All depends on your specific location and the specific cell tower. For example, in one location, my experience is VZW wins on speed and coverage even though I am closer to a ATT tower it is oversubscribed both in back haul AND clients connecting to the radio. Other locations I go to Tmobile might win. Others AT&T. The carriers have done a lot of work to patch holes in their networks but as they continue to add new frequencies, the distance signal can travel, and how well it can penetrate can be negatively impacted. I see more and more antennas on roofs/sides of buildings, mini cells, etc, but that seems to have slowed probably due to the impending 5g roll-out.

Funny enough, during a recent storm, power was knocked out for over a week. Since the carriers don’t care about maintaining their infrastructure and predicting situations like this, the cell towers were not only overloaded but then they lost power one-by-one. T-mobile kept running and running. Reason being was because they had installed a tower on top of a train power truss and I am guessing were receiving power from the train’s power grid which was separate from the local power grid (the train station was the only location with power for that week). Folks that had installed t-mobile backup cellular for their homes in the area were delighted to find it worked very well (also so few t-mobile subscribers they had good speeds). Even FTTH stopped working because it required local utility power (ridiculous, right?).
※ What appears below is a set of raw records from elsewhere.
Organism: Marchantia polymorpha

Inferred computationally, by protein orthology, from the curated rice pathway; names of forms and residue numbers follow that pathway's proteins.

Steps, following the curated links (steps without a link are placed after those that make their inputs):

Step 1. Fructose 1,6-bisphosphate <=> dihydroxyacetone phosphate + glyceraldehyde 3-phosphate [cytosol]
Inputs: F1,6PP
Outputs: DHAP + GA3P
Compartment: cytosol
Catalyst: fructose-bisphosphate aldolase, fructose-bisphosphate aldolase activity (EC 4.1.2.13)
Where:
  F1,6PP = beta-D-fructofuranose 1,6-bisphosphate(4-)
  DHAP = glycerone phosphate(2-)
  GA3P = D-glyceraldehyde 3-phosphate(2-)
  fructose-bisphosphate aldolase = any of Homologues of fructose-bisphospate aldolase (LOC_OS01G67860.1)
  Homologues of fructose-bisphospate aldolase (LOC_OS01G67860.1) = any of Mp2g04730, MpVg00086
Followed by: step 2
Leads on, in another pathway, to: Fructose-bisphosphatase; D-glyceraldehyde 3-phosphate <=> dihydroxyacetone phosphate

Step 2. D-glyceraldehyde 3-phosphate + NAD+ + orthophosphate <=> 1,3-bisphospho-D-glycerate + NADH + H+ [cytosol]
Inputs: GA3P + NAD+ + Pi
Outputs: 1,3BPG + NADH + H+
Compartment: cytosol
Catalyst: Mp5g19880, glyceraldehyde-3-phosphate dehydrogenase (NAD+) (phosphorylating) activity (EC 1.2.1.12)
Where:
  1,3BPG = 3-phosphonato-D-glyceroyl phosphate(4-)
Leads on, in another pathway, to: Fructose 1,6-bisphosphate <=> dihydroxyacetone phosphate + glyceraldehyde 3-phosphate

Step 3. alpha-D-glucose 6-phosphate <=> fructose-6-phosphate [cytosol]
Inputs: G6P
Outputs: Fru(6)P
Compartment: cytosol
Catalyst: glucose 6-phosphate isomerases, glucose-6-phosphate isomerase activity (EC 5.3.1.9)
Where:
  G6P = alpha-D-glucose 6-phosphate(2-)
  Fru(6)P = beta-D-fructofuranose 6-phosphate(2-)
  glucose 6-phosphate isomerases = any of Mp6g04740, Mp7g05790
Follows, from another pathway: Phosphoglucomutase

Participating genes (5): Mp2g04730, Mp5g19880, Mp6g04740, Mp7g05790, MpVg00086

Pathway: Cytosolic glycolysis
Plant Reactome R-MPO-1119570; GO: glycolytic process (GO:0006096)

Part of: Carbohydrate metabolism
# Flagellar assembly - Streptomyces nodosus
KEGG pathway snq02040
Organism: Streptomyces nodosus (Prokaryotes > Bacteria > Actinomycetota > Streptomyces)
Only part of this genome's gene assignments is listed here.
Class: Cellular Processes > Cell motility

Genes
- whiG (CP978_24195): RNA polymerase sigma factor FliA [K02405]
Organism: Solanum tuberosum
Source: MapMan bin assignment (PLAZA 5.0)

Genes assigned to this bin (1):
- PGSC0003DMG400014287

MapMan bin: DNA damage response > homologous recombination repair (HR) > Smc5-Smc6 complex > NSE2-SMC5-SMC6 subcomplex > component SMC6
Identifier: 14.3.6.1.2
Parent terms: is a DNA damage response > homologous recombination repair (HR) > Smc5-Smc6 complex > NSE2-SMC5-SMC6 subcomplex
Organism: Beta vulgaris subsp. vulgaris
Source: MapMan bin assignment (MapMan store resource 534)

Component SecA1 (1):
bv5_122730_rzjg

Component SecY1 (1):
bv8_192340_gejc

Component SecE1 (1):
bv5_124050_iyue

MapMan bin: Protein translocation > chloroplast > thylakoid membrane Sec1 translocation system
Identifier: 23.1.5
Parent terms: is a Protein translocation > chloroplast
Child terms with annotated genes: Protein translocation > chloroplast > thylakoid membrane Sec1 translocation system > component SecA1 (1); Protein translocation > chloroplast > thylakoid membrane Sec1 translocation system > component SecY1 (1); Protein translocation > chloroplast > thylakoid membrane Sec1 translocation system > component SecE1 (1)
A KEGG organism pathway
Organism: Xenorhabdus taiwanensis (Prokaryotes > Bacteria > Enterobacteria > Xenorhabdus)
Only part of this genome's gene assignments is listed here.

Interactions and regulation (reference wiring, genes placed by orthology)
- Key: -> activation, -| inhibition, => induced expression, =| repressed expression, --- binding, -+- dissociation, ..> indirect effect, -/- lost interaction, ... state change.
- ptsI -> ptsH_2 (phosphorylation)
- ptsH_2 -> crr; the complex of TCT1_20890 [manZ] + manX; the complex of agaV + agaE + agaW (phosphorylation)
- crr is linked to D-Glucose 6-phosphate (relation type not given)
- The complex of TCT1_20890 [manZ] + manX is linked to D-Mannose 6-phosphate (relation type not given)
- crr is linked to Maltose 6'-phosphate/D-Glucose 6-phosphate (relation type not given)
- crr is linked to Arbutin 6-phosphate/Salicin 6-phosphate/6-Phospho-beta-D-glucosyl-(1,4)-D-glucose (relation type not given)
- The complex of agaV + agaE + agaW is linked to N-Acetyl-D-galactosamine 6-phosphate (relation type not given)
- crr is linked to N-Acetylmuramic acid 6-phosphate (relation type not given)
- crr is linked to alpha,alpha'-Trehalose 6-phosphate (relation type not given)
- D-Glucose is linked to crr (relation type not given)
- D-Mannose is linked to the complex of TCT1_20890 [manZ] + manX (relation type not given)
- fruK_1 is linked to beta-D-Fructose 1,6-bisphosphate (relation type not given)
- Maltose/D-Glucose is linked to crr (relation type not given)
- Arbutin/Salicin/Cellobiose is linked to crr (relation type not given)
- N-Acetyl-D-galactosamine is linked to the complex of agaV + agaE + agaW (relation type not given)
- Nitrogen is linked to ptsN (relation type not given)
- alpha,alpha-Trehalose is linked to crr (relation type not given)
- N-Acetylmuramate is linked to crr (relation type not given)

Genes
- fruK_1 (TCT1_26470): 1-phosphofructokinase [K00882; EC 2.7.1.56]
- agaV (TCT1_22740): N-acetylgalactosamine PTS system EIIB component [K02745; EC 2.7.1.-]
- agaW (TCT1_22730): N-acetylgalactosamine PTS system EIIC component [K02746]
- agaE (TCT1_22720): N-acetylgalactosamine PTS system EIID component [K02747]
- crr (TCT1_22900): sugar PTS system EIIA component [K02777; EC 2.7.1.-]
- ptsH_2 (TCT1_22880): phosphocarrier protein HPr [K02784]
- manX (TCT1_20870): mannose PTS system EIIAB component [K02794; EC 2.7.1.191]
- TCT1_20890: PTS mannose transporter subunit IID [K02796]
- ptsN (TCT1_03680): nitrogen PTS system EIIA component [K02806; EC 2.7.1.-]
- ptsI (TCT1_22890): phosphoenolpyruvate-protein phosphotransferase (PTS system enzyme I) [K08483; EC 2.7.3.9]

This pathway is Phosphotransferase system (PTS) - Xenorhabdus taiwanensis.
KEGG pathway xta02060
Class: Environmental Information Processing > Membrane transport
EMBL GEMs Sphingomonas haloaromaticamans P3: Exchange and demand reactions
Organism: Sphingomonas haloaromaticamans P3
176 reactions.

Boundary reactions, extracellular space, both ways: D-Glucose; H2O; H+; 2-Phosphoglycolate; 3,4-Dihydroxybenzoate; L-Leucine; 3-Methylbutanoic acid; 3-Oxoadipate; 4-Hydroxybenzaldehyde; 4-Hydroxy-benzyl alcohol; 4-Hydroxybenzoate; L-Alanine; Chloride; L-Arabinose; 4-Aminobutanoate; Acetaldehyde; N-Acetyl-D-glucosamine; Acetate; Phosphate; R Acetoin; Adenosine; Ammonium; Agmatine; 2-Oxoglutarate; L-Malate; L-Asparagine; D-Alanine; L-Threonine; L-Arginine; D Arabinose; Fe3+; L-Lysine; Ornithine; L-Aspartate; Arsenite; Arsenate; Potassium; L-Proline; Methanol; R R 2 3 Butanediol; Butanesulfonate; Butanesulfonate; Butyrate (n-C4:0); Benzoate; Calcium; Cellulose (n=6 repeating units); Choline sulfate; Citrate; Magnesium; Mn2+; Co2+; Zinc; Succinate; Formate; Oxalate; CO2; Cu2+; Cu+; O2; L-Cystathionine; L-Glutamate; Cytidine; Deoxyadenosine; Decanoate (n-C10:0); Deoxycytidine; Dodecanoate (n-C12:0); D-Serine; Deoxyuridine; D-Galacturonate; Hexadecanoate (n-C16:0); Hexadecenoate (n-C16:1); Octadecanoate (n-C18:0); Octadecenoate (n-C18:1); Tetradecanoate (n-C14:0); Ethanolamine; Ethanesulfonate; Ethanesulfonate; Ethanol; H2; Fe2+; Enterochelin; Fe-enterobactin; Folate; D-Fructose; D-Fructuronate; Fumarate; Sn-Glycero-3-phosphoethanolamine; D-Galactose; D-Galactonate; Reduced glutathione; D-Gluconate; D-Glucarate; D-Glucuronate; Beta-1,3/1,4-glucan (Barley, n=6, Glc beta1->3,4 Glc); Beta-1,3/1,4-glucan (Barley, n=4, Glc beta1->3,4 Glc); Glycine betaine; Glycerol; Oxidized glutathione; Hydrogen peroxide; Guanine; Carbonic acid; Hydrogen sulfide; 3-hydroxycinnamic acid; Hexanesulfonate; 4-Hydroxyphenylacetate; 3-(3-hydroxy-phenyl)propionate; Hypoxanthine; Hexanoate (n-C6:0); Taurine; Isobutyrate; Indole 3 acetaldehyde; L-Isoleucine; Myo-Inositol; Isethionic acid; Isethionate; Alpha L Arabinan; Lactose; L-alanine-D-glutamate; L-Lactate; Laminaribiose; D-Malate; D-Mannose 1-phosphate; Melibiose; L-Methionine; L methionine R oxide; Molybdate; Undecaprenyl diphosphate; Methanesulfonate; Nitrous oxide; Nitrite; Nitrate; Nitric oxide; Uridine; Oxaloacetate; Undecaprenyl diphosphate galactose-rhamnose-mannose-abequose-acetyl; Octanoate (n-C8:0); Orotate; Phenylacetaldehyde; Phenylacetic acid; (R)-Pantothenate; Propionate (n-C3:0); Phenylpropanoate; L-Prolinylglycine; Putrescine; P-methyltoluene; Pyridoxine; Pyruvate; Sulfate; Urate; L-Valine.
Boundary reactions, extracellular space, both ways: Ribitol; Salmochelin-S4-Fe-III; Salmochelin-S4; D-Sorbitol; Shikimate; Sulfite; Sulfur; Sulfoacetate; Sulfoacetate; Thymidine; Toluene; Thiosulfate; Tetradecenoate (n-C14:1); Undecaprenyl phosphate; Xanthine; Xylan (4 backbone units, 1 glcur side chain); Xylotriose; D-Xylose; Xylobiose.
Boundary reactions, cytosol, leaves the system: P-Cresol; 4-Hydroxy-benzyl alcohol; 5'-deoxyribose; Heme O; Lipoate (protein bound); Molybdate; Siroheme.
# Protein biosynthesis > ribosome biogenesis > large ribosomal subunit (LSU) > LSU proteome > component RPL34

Organism: Magnolia biondii
Source: MapMan bin assignment (PLAZA 5.0)

Genes assigned to this bin (2):
- MBI02_g41657_MAGBIO
- MBI05_g08290_MAGBIO

Identifier: 17.1.2.1.34
Parent terms: is a Protein biosynthesis > ribosome biogenesis > large ribosomal subunit (LSU) > LSU proteome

@mystery given my usage patterns (mobile not fixed), this is why I keep all “big 3” carriers active because the variability. My comments about speed and coverage are based on routine monitoring of 3 cellular modem’s status and frequent speed tests in all the places I travel… Most of the travel I do is to national parks which would be “rural”.

Gooooood morning WillJones and mystery,
Just finishing my coffee :coffee: Think I’ll try the gun range today :slightly_smiling_face:
WillJones in all me searching the cellmapper.net site is the best one I have found and it does even show the dates when the cell tower information has been updated. You said you have worked in this field so I’m hoping you may know a better web site, if so please post a link. I am always looking for the most accurate up-to-date info. I have given some thought to what both of you said about the unequal distance of both cell towers, but I don’t see the logic in putting my router in my vehicle and driving near the tower…of course I would get a better signal. However I believe I have found a more fair and accurate comparison. Within the city of Elkton, KY are both an AT&T and a T-Mobile cell towers, they are not even far apart from each other. Now to be as accurate and fair as I can and knowing there are a few other AT&T towers between my home and that town I have turned off all the AT&T bands within my router except band 66. Because the closer AT&T towers don’t have that band, but the tower within Elkton does. I have now pointed my high speed antenna exactly at that town so the two tower distances are basically equal. See results AT&T on band 66 only and T-Mobile band 71 only.



Yeah mystery I certainly fell for all the hype around t-mobiles band 71 earlier this year, hell that is what led to search out and discover pepwave routers. But I an very pleased that I did.